Hey guys,
Looks like what you would expect when someone prepares propaganda for his own commercial baby using their own proprietary closed source test tool and methods.
Now that's rich. It's not my baby. There are actually a lot of things I disagree with or don't like in PhysX. If you go this way, my baby is Opcode.
As for the proprietary test tool and methods, dude, feel free to run your own benchmarks and publish your own results. The closed source thing is just a good excuse to justify people's laziness. I don't need to reveal to the world the fiercely guarded secret of how to create a box stack in Bullet, do I?

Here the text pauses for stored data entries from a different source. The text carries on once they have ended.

A KEGG organism pathway
Organism: Pseudomonas tructae (Prokaryotes > Bacteria > other Gammaproteobacteria > Pseudomonas)

Interactions and regulation (reference wiring, genes placed by orthology)
  Key: -> activation, -| inhibition, => induced expression, =| repressed expression, --- binding, -+- dissociation, ..> indirect effect, -/- lost interaction, ... state change.
  C18G peptide -> EXN22_21050 [phoQ]
  EXN22_21050 [phoQ] -> EXN22_21055 [phoP]
  EXN22_20105 [prtC] -| LL-37
  EXN22_08770 [cpxR] => EXN22_03985 [amiABC]; EXN22_21870 [degP]; EXN22_01955 [dsbA]; EXN22_08595 [PPIA]
  mexA/EXN22_13330 [acrA]/EXN22_22480 [acrA] --- EXN22_13325 [acrB]/EXN22_22195 [acrB]/EXN22_22485 [acrB]
  the complex of mexA/EXN22_13330 [acrA]/EXN22_22480 [acrA] + EXN22_13325 [acrB]/EXN22_22195 [acrB]/EXN22_22485 [acrB] --- EXN22_03850 [tolC] group (EXN22_03850 [tolC], EXN22_04075 [tolC], EXN22_05040 [tolC], EXN22_11910 [tolC])
  EXN22_07470 [lpxA] -> KDO2-lipid A

Genes
  EXN22_21050: GHKL domain-containing protein [K07637; EC 2.7.13.3]
  EXN22_21055: response regulator [K07660]
  EXN22_08195: phosphoethanolamine--lipid A transferase [K03760; EC 2.7.8.43]
  EXN22_20105: matrixin family metalloprotease [K01406; EC 3.4.24.40]
  EXN22_08770: response regulator transcription factor [K07662]
  EXN22_03985: AMIN domain-containing protein [K01448; EC 3.5.1.28]
  EXN22_21870: DegQ family serine endoprotease [K04771; EC 3.4.21.107]
  EXN22_01955: thiol:disulfide interchange protein DsbA/DsbL [K03673; EC 1.8.4.15]
  EXN22_08595: peptidylprolyl isomerase A [K03767; EC 5.2.1.8]
  EXN22_13330: efflux RND transporter periplasmic adaptor subunit [K03585]
  mexA (EXN22_22190): MexA family multidrug efflux RND transporter periplasmic adaptor subunit [K03585]
  EXN22_22480: efflux RND transporter periplasmic adaptor subunit [K03585]
  EXN22_13325: multidrug efflux RND transporter permease subunit [K18138]
  EXN22_22195: efflux RND transporter permease subunit [K18138]
  EXN22_22485: multidrug efflux RND transporter permease subunit [K18138]
  EXN22_03850: channel protein TolC [K12340]
  EXN22_04075: channel protein TolC [K12340]
  EXN22_05040: channel protein TolC [K12340]
  EXN22_11910: TolC family protein [K12340]
  EXN22_07470: acyl-ACP--UDP-N-acetylglucosamine O-acyltransferase [K00677; EC 2.3.1.129]
  mprF (EXN22_07800): bifunctional lysylphosphatidylglycerol flippase/synthetase MprF [K14205; EC 2.3.2.3]

The pathway described above: Cationic antimicrobial peptide (CAMP) resistance - Pseudomonas tructae
KEGG pathway ptk01503
Class: Human Diseases > Drug resistance: antimicrobial

Cationic antimicrobial peptides (CAMPs) play an important role in host defense against microbial infection and are key components of the innate immune response. These are found among all classes of life ranging from prokaryotes to humans. In addition to the natural peptides, thousands of synthetic variants have been produced. CAMPs weaken the integrity of the bacterial inner and outer membranes and subsequently kill bacterial cells. On the other hand, bacteria have developed a number of mechanisms against CAMPs. These resistance mechanisms include decreased affinity to CAMPs by substitution of anionic cell surface constituents with cationic molecules; biosynthesis and crosslinking of cell envelope components; external trapping mechanisms that bind or neutralize the CAMPs by direct secretion of proteins, or the release of CAMPs binding molecules from the host cell surface; membrane efflux pumps; and production of peptidases.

I do find it very interesting commercial PhysX being defensive and apparently threatened by the free, permissive, and open source Bullet.
You are completely misreading it. We don't feel "threatened" by Bullet at all. However I do feel
pissed off by people claiming that Bullet is more optimized than the CPU version of PhysX. That's the only reason why I included Bullet in these graphes, as I clearly explained. I need a link to point people to, for the next time I read some BS on some forum.

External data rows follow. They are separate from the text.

Organism: Capsicum annuum
Source: MapMan bin assignment (PLAZA 5.0)

Component (1):
CAN.G1561.5

Component (1):
CAN.G751.5

MapMan bin: Cell wall organisation > pectin > homogalacturonan > biosynthesis > GAUT1:GAUT7 galacturonosyltransferase heterodimer
Identifier: 21.3.1.1.1
Parent terms: is a Cell wall organisation > pectin > homogalacturonan > biosynthesis
Child terms with annotated genes: Cell wall organisation > pectin > homogalacturonan > biosynthesis > GAUT1:GAUT7 galacturonosyltransferase heterodimer > component GAUT1 (1); Cell wall organisation > pectin > homogalacturonan > biosynthesis > GAUT1:GAUT7 galacturonosyltransferase heterodimer > component GAUT7 (1)
Organism: Dioscorea dumetorum
Source: MapMan bin assignment (PLAZA 5.0)

Genes assigned to this bin (1):
- DDU500G0040

MapMan bin: Secondary metabolism > betaines > glycinebetaine biosynthesis > betaine-aldehyde dehydrogenase
Identifier: 9.3.1.2
Parent terms: is a Secondary metabolism > betaines > glycinebetaine biosynthesis
Multi-process regulation > phosphatidylinositol and inositol phosphate system > degradation > phosphoinositide 3-phosphatase (PTEN)
Lolium perenne, MapMan bin assignment (PLAZA 5.0)

Identifier: 27.5.2.5
Parent terms: is a Multi-process regulation > phosphatidylinositol and inositol phosphate system > degradation

Genes assigned to this bin (1):
- V3.Lp_chr5_0G6254
Thyroid hormone biosynthesis in Chanos chanos

Class: Hormone biosynthesis. Proteins placed by automatic annotation (unreviewed entries).

Member: NAD(P)H oxidase (H2O2-forming) (EC 1.6.3.1). Genes: duox (A0A6J2UPG2)
  NADH + O2 + H(+) = H2O2 + NAD(+) [RHEA:11264]
  NADPH + O2 + H(+) = H2O2 + NADP(+) [RHEA:11260]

Sadly for Pierre and his colleagues, PhysX's restrictive licensing, and nVidia's territorial hardware shenanigans really hurt devs and end-users, and therefore PhysX adoption by many.
PhysX adoption looks fine to me. I may be completely wrong but it looks like a lot of actual games are using PhysX. On the other hand I don't see a lot of games using the open source competitors...

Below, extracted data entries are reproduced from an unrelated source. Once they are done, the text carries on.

A KEGG organism pathway
Organism: Yoonia vestfoldensis (Prokaryotes > Bacteria > Alphaproteobacteria > Yoonia)

[Reaction sequence 1]
1) D-Fructose 6-phosphate => D-Glucosamine 6-phosphate. L-Glutamine + D-Fructose 6-phosphate <=> L-Glutamate + D-Glucosamine 6-phosphate (R00768, EC 2.6.1.16). Catalysed by glutamine---fructose-6-phosphate transaminase (isomerizing): nodM (LOKVESSMR4R_01818), glmS (LOKVESSMR4R_03179).
2) D-Glucosamine 6-phosphate <=> alpha-D-Glucosamine 1-phosphate. alpha-D-Glucosamine 1-phosphate <=> D-Glucosamine 6-phosphate (R02060, EC 5.4.2.10). Catalysed by phosphoglucosamine mutase: glmM (LOKVESSMR4R_01038).
3) alpha-D-Glucosamine 1-phosphate => N-Acetyl-alpha-D-glucosamine 1-phosphate. Acetyl-CoA + alpha-D-Glucosamine 1-phosphate <=> CoA + N-Acetyl-alpha-D-glucosamine 1-phosphate (R05332, EC 2.3.1.157). Catalysed by bifunctional UDP-N-acetylglucosamine pyrophosphorylase / glucosamine-1-phosphate N-acetyltransferase: glmU (LOKVESSMR4R_01817).
4) N-Acetyl-alpha-D-glucosamine 1-phosphate => UDP-N-acetyl-alpha-D-glucosamine. UTP + N-Acetyl-alpha-D-glucosamine 1-phosphate <=> Diphosphate + UDP-N-acetyl-alpha-D-glucosamine (R00416, EC 2.7.7.23). Catalysed by bifunctional UDP-N-acetylglucosamine pyrophosphorylase / glucosamine-1-phosphate N-acetyltransferase: glmU.
5) UDP-N-acetyl-alpha-D-glucosamine => UDP-N-acetyl-3-(1-carboxyvinyl)-D-glucosamine. Phosphoenolpyruvate + UDP-N-acetyl-alpha-D-glucosamine <=> UDP-N-acetyl-3-(1-carboxyvinyl)-D-glucosamine + Orthophosphate (R00660, EC 2.5.1.7). Catalysed by UDP-N-acetylglucosamine 1-carboxyvinyltransferase: murA (LOKVESSMR4R_00885).
6) UDP-N-acetyl-3-(1-carboxyvinyl)-D-glucosamine => UDP-N-acetylmuramate. UDP-N-acetylmuramate + NAD+ <=> UDP-N-acetyl-3-(1-carboxyvinyl)-D-glucosamine + NADH + H+ (R03191, EC 1.3.1.98). Catalysed by UDP-N-acetylmuramate dehydrogenase: murB (LOKVESSMR4R_01005). Alternatively: UDP-N-acetylmuramate + NADP+ <=> UDP-N-acetyl-3-(1-carboxyvinyl)-D-glucosamine + NADPH + H+ (R03192, EC 1.3.1.98). Catalysed by UDP-N-acetylmuramate dehydrogenase: murB.

[Reaction sequence 2]
1) alpha-D-Glucose => alpha-D-Glucose 6-phosphate. ATP + alpha-D-Glucose <=> ADP + alpha-D-Glucose 6-phosphate (R01786, EC 2.7.1.2). Catalysed by glucokinase: glk (LOKVESSMR4R_01295).
2) alpha-D-Glucose 6-phosphate <=> D-Glucose 1-phosphate. D-Glucose 1-phosphate <=> alpha-D-Glucose 6-phosphate (R00959, EC 5.4.2.2). Catalysed by phosphoglucomutase: pgm (LOKVESSMR4R_01923).
3) D-Glucose 1-phosphate <=> UDP-glucose. UTP + D-Glucose 1-phosphate <=> Diphosphate + UDP-glucose (R00289, EC 2.7.7.9). Catalysed by UTP--glucose-1-phosphate uridylyltransferase: gtaB (LOKVESSMR4R_01588), gtaB (LOKVESSMR4R_03506).

[Reaction sequence 3]
1) D-Fructose 6-phosphate <=> D-Mannose 6-phosphate. D-Mannose 6-phosphate <=> D-Fructose 6-phosphate (R00772, EC 5.3.1.8). Catalysed by mannose-1-phosphate guanylyltransferase / mannose-6-phosphate isomerase: algA (LOKVESSMR4R_01582), algA (LOKVESSMR4R_03827).
2) D-Mannose 6-phosphate <=> D-Mannose 1-phosphate (R01818, EC 5.4.2.8). Catalysed by phosphomannomutase: glmM (LOKVESSMR4R_03808).
3) D-Mannose 1-phosphate <=> GDP-mannose. GTP + D-Mannose 1-phosphate <=> Diphosphate + GDP-mannose (R00885, EC 2.7.7.13). Catalysed by mannose-1-phosphate guanylyltransferase / mannose-6-phosphate isomerase: algA.

[Reaction sequence 4]
1) 1,6-Anhydro-N-acetyl-beta-muramate => N-Acetylmuramic acid 6-phosphate. ATP + 1,6-Anhydro-N-acetyl-beta-muramate + H2O <=> ADP + N-Acetylmuramic acid 6-phosphate (R12755, EC 2.7.1.170). Catalysed by anhydro-N-acetylmuramic acid kinase: anmK (LOKVESSMR4R_01270).
2) N-Acetylmuramic acid 6-phosphate => N-Acetylmuramate. Reaction R11785. No gene of this genome is placed on this step.
3) N-Acetylmuramate => N-Acetylmuramic acid alpha-1-phosphate. N-Acetylmuramate + ATP <=> N-Acetylmuramic acid alpha-1-phosphate + ADP (R11024, EC 2.7.1.221). Catalysed by N-acetylmuramate 1-kinase: LOKVESSMR4R_03595.
4) N-Acetylmuramic acid alpha-1-phosphate => UDP-N-acetylmuramate. N-Acetylmuramic acid alpha-1-phosphate + UTP <=> UDP-N-acetylmuramate + Diphosphate (R11025, EC 2.7.7.99). Catalysed by N-acetyl-alpha-D-muramate 1-phosphate uridylyltransferase: hddC (LOKVESSMR4R_03594).

[Further reactions]
  UDP-glucose => UDP-glucuronate. UDP-glucose + H2O + 2 NAD+ <=> UDP-glucuronate + 2 NADH + 2 H+ (R00286, EC 1.1.1.22). Catalysed by UDPglucose 6-dehydrogenase: rkpK (LOKVESSMR4R_03399).
  N-Acetyl-D-glucosamine => N-Acetyl-D-glucosamine 6-phosphate. ATP + N-Acetyl-D-glucosamine <=> ADP + N-Acetyl-D-glucosamine 6-phosphate (R01201, EC 2.7.1.59). Catalysed by N-acetylglucosamine kinase: nagK (LOKVESSMR4R_02354), agaK (LOKVESSMR4R_03181).
  UDP-glucose <=> UDP-alpha-D-galactose (R00291, EC 5.1.3.2). Catalysed by UDP-glucose 4-epimerase: galE (LOKVESSMR4R_03826).
  N-Acetyl-D-glucosamine 6-phosphate => D-Glucosamine 6-phosphate. N-Acetyl-D-glucosamine 6-phosphate + H2O <=> D-Glucosamine 6-phosphate + Acetate (R02059, EC 3.5.1.25). Catalysed by N-acetylglucosamine-6-phosphate deacetylase: nagA (LOKVESSMR4R_02353), nagA (LOKVESSMR4R_03183).
  N-Acetyl-D-glucosamine => N-Acetyl-alpha-D-glucosamine 1-phosphate. N-Acetyl-D-glucosamine + ATP <=> N-Acetyl-alpha-D-glucosamine 1-phosphate + ADP (R08968, EC 2.7.1.162, 2.7.1.-). Catalysed by N-acetylmuramate 1-kinase: LOKVESSMR4R_03595.
  Chitobiose => N-Acetyl-D-glucosamine. Chitobiose + H2O <=> 2 N-Acetyl-D-glucosamine (R00022, EC 3.2.1.52). Catalysed by beta-N-acetylhexosaminidase: nagZ (LOKVESSMR4R_01651).
  alpha-D-Glucose 6-phosphate <=> beta-D-Fructose 6-phosphate (R02740, EC 5.3.1.9). Catalysed by glucose-6-phosphate isomerase: pgi (LOKVESSMR4R_01286).
  alpha-D-Glucose 6-phosphate <=> D-Fructose 6-phosphate (R13199, EC 5.3.1.9). Catalysed by glucose-6-phosphate isomerase: pgi.
  D-Glucose 1-phosphate <=> CDP-glucose. CTP + D-Glucose 1-phosphate <=> Diphosphate + CDP-glucose (R00956, EC 2.7.7.33). Catalysed by glucose-1-phosphate cytidylyltransferase: rfbF (LOKVESSMR4R_02437).
  D-Glucose 1-phosphate => dTDP-glucose. dTTP + D-Glucose 1-phosphate <=> Diphosphate + dTDP-glucose (R02328, EC 2.7.7.24). Catalysed by glucose-1-phosphate thymidylyltransferase: rfbA (LOKVESSMR4R_01061).
  D-Mannose => D-Mannose 6-phosphate. Protein N(pi)-phospho-L-histidine + D-Mannose <=> Protein histidine + D-Mannose 6-phosphate (R02630, EC 2.7.1.191). Catalysed by mannose PTS system EIIA component: manX (LOKVESSMR4R_00207).
  D-Fructose => D-Fructose 6-phosphate. ATP + D-Fructose <=> ADP + D-Fructose 6-phosphate (R00760, EC 2.7.1.4). Catalysed by fructokinase: scrK (LOKVESSMR4R_02174).

The pathway described above: Amino sugar and nucleotide sugar metabolism - Yoonia vestfoldensis
KEGG pathway lvs00520
Class: Metabolism > Glycan biosynthesis and metabolism

[Modules complete in this genome]
  UDP-Glc biosynthesis, Glc => UDP-Glc (M00549)
  UDP-GlcNAc biosynthesis, prokaryotes, Fru-6P => UDP-GlcNAc (M00909)
  UDP-MurNAc biosynthesis, Fru-6P => UDP-MurNAc (M00995)
  GDP-Man biosynthesis, Fru-6P => GDP-Man (M01000)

In any case I will try Erwin's suggestion for the last test, and update the post. For the other things though, if they're "not optimized" or "far from optimal", then I'm afraid my results are valid and I must keep them. That's exactly the reality check I needed for people still claiming that PhysX is not optimized. I think you understand this.
Other than that, I use a default collision margin of 0.04 for all shapes. I think I got that number from a Bullet sample, not sure. I don't think changing this value changes the performance much anyway. Seriously, I did try to make Bullet as fast as I could. There's a UI in which I can tweak all these options, and I actually selected the ones giving me the best performance/behavior (friction dir caching, warm starting, no split impulse, no randomize order for constraints, DBVT). ERP is 0.2, ERP2 is 0.1, margin is 0.04.
As for Bullet 3, I'm sure it will perform better but that's kind of irrelevant, isn't it? So will PhysX 3.4 and Havok X.Y, at which point we need to run the benchmarks again and see what we get.